Chan Fei Bi, 14 years- Junior B (Via e mail)

Dear Teacher Suraya,

After months of hardcore training, it finally came down to this, our journey to Hong Kong to premier at the 2nd Asian Grand Prix. It is an international classical ballet event bringing young dancers and performers together from all over the world to compete for top placings and scholarships. I was filled with excitement as it was my first trip overseas and my very first solo ballet competition.

In Hong Kong, we faced small challenges, one being to locate a dance studio or fitness centre for our daily training. We finally secured a studio at about 10 p.m., not too far from our hotel. So they say, so near yet so far! The scenery from the studio was just so gorgeous; I admit I got a little distracted during my daily training.
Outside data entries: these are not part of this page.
One subsystem of 1440772.3 (emmamglass/PATHGENN), a genome-scale metabolic model of Streptococcus pyogenes STAB901: 10 reactions and 18 genes.
The model file names no subsystems; reactions are grouped by the subsystem or pathway that their identifiers have in BiGG, VMH, KEGG or MetaCyc.

- 4-Oxobutanoate + H2O + NADP <-> NADPH + Succinate + 2 H+ in the cytosol. Succinate-Semialdehyde Dehydrogenase (Nad(P)+) (EC 1.2.1.16, 1.2.1.79), encoded by sdq:SDSE167_1260 or spa:M6_Spy0807.
- H2O + NAD + 4-Oxobutanoate <-> NADH + Succinate + 2 H+ in the cytosol. Succinate-semialdehyde dehydrogenase (EC 1.2.1.16, 1.2.1.24), encoded by sdq:SDSE167_1260 or spa:M6_Spy0807.
- 2-Oxoglutarate + L-Alanine <-> Pyruvate + L-Glutamate in the cytosol. ALT (EC 2.6.1.2), encoded by spy:SPy_1779.
- L-Glutamine + D-fructose-6-phosphate <-> L-Glutamate + D-Glucosamine phosphate in the cytosol. Glucosamine--Fructose-6-Phosphate Aminotransferase (Isomerizing) (EC 2.6.1.16), encoded by spi:MGAS10750_Spy1136 or mas:Mahau_0167.
- ATP + NH3 + L-Glutamate -> ADP + Phosphate + L-Glutamine + H+ in the cytosol. Glutamate-Ammonia Ligase (EC 6.3.1.2), encoded by spi:MGAS10750_Spy1654 or spm:spyM18_1942.
- H2O + L-Glutamine -> NH3 + L-Glutamate in the cytosol. GLUN (EC 3.5.1.2, 3.5.1.38, 6.3.5.4), encoded by spb:M28_Spy0624 or haxi:HAALTHF_04080n or spf:SpyM51164 or spy:SPy_0833 or ctc:CTC_01706.
- L-Aspartate <-> NH3 + Fumarate in the cytosol. L-Aspartate ammonia-lyase (EC 3.5.1.38, 4.3.1.1), encoded by nev:NTE_00759.
- L-Asparagine + 2-Oxo acid <-> 2-Oxosuccinamate + L-Amino acid in the cytosol. L-Asparagine:2-oxo-acid aminotransferase (EC 2.6.1.14), encoded by spy:SPy_0650.
- H2O + L-Asparagine -> NH3 + L-Aspartate in the cytosol. ASNN (EC 3.5.1.1, 3.5.1.38), encoded by lec:LGMK_02530 or spy:SPy_1782 or spm:spyM18_1853.
- ATP + NH3 + L-Aspartate -> PPi + AMP + 2 H+ + L-Asparagine in the cytosol. L-Aspartate:ammonia ligase (AMP-forming) (EC 6.3.1.1, 6.3.5.4), encoded by spyo:STAB901_06325.

Genes: sdq:SDSE167_1260, spa:M6_Spy0807, spi:MGAS10750_Spy1136, mas:Mahau_0167, spi:MGAS10750_Spy1654, spm:spyM18_1942, spb:M28_Spy0624, haxi:HAALTHF_04080n, spf:SpyM51164, spy:SPy_0833, ctc:CTC_01706, nev:NTE_00759, spy:SPy_0650, lec:LGMK_02530, spy:SPy_1782, spm:spyM18_1853, spy:SPy_1779, spyo:STAB901_06325

Subsystem: Alanine, aspartate and glutamate metabolism
# Biosynthesis of amino acids - Candidatus Caldatribacterium saccharofermentans GBS
KEGG pathway csah01230
Organism: Candidatus Caldatribacterium saccharofermentans GBS (Prokaryotes > Bacteria > Atribacterota > Atribacterales)
Only part of this genome's gene assignments is listed here.
Class: Pathway map

[Reactions]
* (2S,4S)-4-Hydroxy-2,3,4,5-tetrahydrodipicolinate => 2,3,4,5-Tetrahydrodipicolinate. 2,3,4,5-Tetrahydrodipicolinate + NAD+ + H2O <=> (2S,4S)-4-Hydroxy-2,3,4,5-tetrahydrodipicolinate + NADH + H+ (R04198, EC 1.17.1.8). Catalysed by 4-hydroxy-tetrahydrodipicolinate reductase: dapB (ACPT9Q_00240).
* (2S,4S)-4-Hydroxy-2,3,4,5-tetrahydrodipicolinate => 2,3,4,5-Tetrahydrodipicolinate. 2,3,4,5-Tetrahydrodipicolinate + NADP+ + H2O <=> (2S,4S)-4-Hydroxy-2,3,4,5-tetrahydrodipicolinate + NADPH + H+ (R04199, EC 1.17.1.8). Catalysed by 4-hydroxy-tetrahydrodipicolinate reductase: dapB.
* 2-Dehydro-3-deoxy-D-arabino-heptonate 7-phosphate => 3-Dehydroquinate. 2-Dehydro-3-deoxy-D-arabino-heptonate 7-phosphate <=> 3-Dehydroquinate + Orthophosphate (R03083, EC 4.2.3.4). Catalysed by 3-dehydroquinate synthase: aroB (ACPT9Q_11260).
* Phosphoenolpyruvate => Pyruvate. ATP + Pyruvate <=> ADP + Phosphoenolpyruvate (R00200, EC 2.7.1.40). Catalysed by pyruvate kinase: pyk (ACPT9Q_03110).
* L-Methionine => S-Adenosyl-L-methionine. Orthophosphate + Diphosphate + S-Adenosyl-L-methionine <=> ATP + L-Methionine + H2O (R00177, EC 2.5.1.6). Catalysed by S-adenosylmethionine synthetase: metK (ACPT9Q_00290).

My competition started on day 2 with 70 dancers aged between 13 to 15 years mostly from the Philippines, China, Japan and Malaysia. 

Before competing, we had a 10 minutes stage rehearsal. Backstage, I befriended a few ballerinas from the Philippines. They were beautiful dancers. At the time, my nerves were starting to bother me.  Melissa our team member told me to think of something hilarious and keep me happy and forget about the tension.  I did just that. I was the fourth contestant to perform. As I walked under the spotlight to centre stage, I felt a slight shiver running down my spine.  When the music played my nervousness vanished. I wanted to dance for everyone and nothing would get in the way.

8pm - the moment of truth, and to my surprise, I was on the semis list. I was overjoyed and confused at the same time when Jill's number was not called out. It was a heart wrenching seeing my roommate so crushed.

Melissa, who is most senior amongst us, was the competitor in the Junior C category the following day. She danced most gracefully and emerged as a semi-finalist too. We were over the moon. Every participant at her level was simply fabulous. 

Day 4.  It was my turn again at the semi-finals.  I wasn’t nervous anymore, rather calm and composed the whole time. It wasn't so terrifying this time around.  Each semi-finalist had their own special style, beautiful posture and strength. I had mine. Teacher Jin Li told me I danced better in this round. Even though I didn’t get into the finals, I was glad to have had the opportunity, and I gave my very best. Later that night I treated myself to some delicious mango pudding.

The Asian Grand Prix experience opened my eyes to the true meaning of serious dancing. I now know I have to get more classes into my dance schedule, focus on strengthening my core centre and work on building stamina. I now fully understand why Teacher Suraya gets absolutely infuriated when I miss my training sessions, hence breaking the momentum.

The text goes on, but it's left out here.